On December 22, Gil announced that he would donate the money necessary to rescue all of the monkeys.
Monkey rescue obtained ownership of all the monkeys, meaning they will not be exported, the NGO said.
“Israel will no longer be a country from which monkeys are exported for experimentation,” Deputy Environmental Protection Minister Ophir Akunis said during the Ben Shemen sanctuary tour on Tuesday.
“This is a great achievement of the Environmental Protection Ministry, and we must give credit to all of the organizations that led the struggle and whose voice was heard. Together, we brought relief to the monkeys.”
At the Ben Shemen sanctuary, the 650 macaques arriving from Mazor are joining about 120 other primates in facilities that are closed to the public, Fredman said. These 120 animals typically came either from legal scientific laboratories or illegal kibbutz farms. Also living on the site of the Monkey Park are 170 primates in an area open to visitors.
Founded in 1996, the Israeli Primate Sanctuary Foundation initially concentrated on preventing the smuggling of monkeys into the Israeli black market, from which people purchased the animals as illegal pets, according to Fredman. About a decade ago, the foundation began working to stop monkey breeding at kibbutz farms, she said.
Many kibbutz petting zoos with existing monkey populations are able to acquire permits for the animals from the Israel Nature and Parks Authority, but new zoos cannot obtain such permits and scarcely populated zoos are being consolidated, Fredman explained.
“Monkeys need monkey-company,” she said.
Crediting the Environmental Protection Ministry for contributing funds that were crucial to taking care of the transfered monkeys, Fredman said that the facility requires much more money for continued infrastructure and maintenance improvements.
“These are exciting times,” she said. “We just don’t have time to get excited, because we have to get ready for the next group and the next group.”

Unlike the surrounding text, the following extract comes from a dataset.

Text mining of the figure suggests these Homo sapiens genes: AKT2, AKT3, AKT1, PCNA, BDNF, BAX

Caption: Concept map.
Paper: Brain-Derived Neurotrophic Factor Alleviates Ropivacaine-Induced Neuronal Damage by Enhancing the Akt Signaling Pathway. Yongyi Zhai, et al. Med Sci Monit. 2019;25:10154-10163. PMC6951110, F7
Pathway figure: Concept map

Describing the situation of primates around the world as “very, very bad,” as they are continuously hunted for meat and traded, Fredman said she is optimistic for the future of monkeys in Israel.
“For 20 years, different activist groups have been working for Mazor Farm to close, and the credit has to go to all the activists who did that,” she said. “I think things are changing.”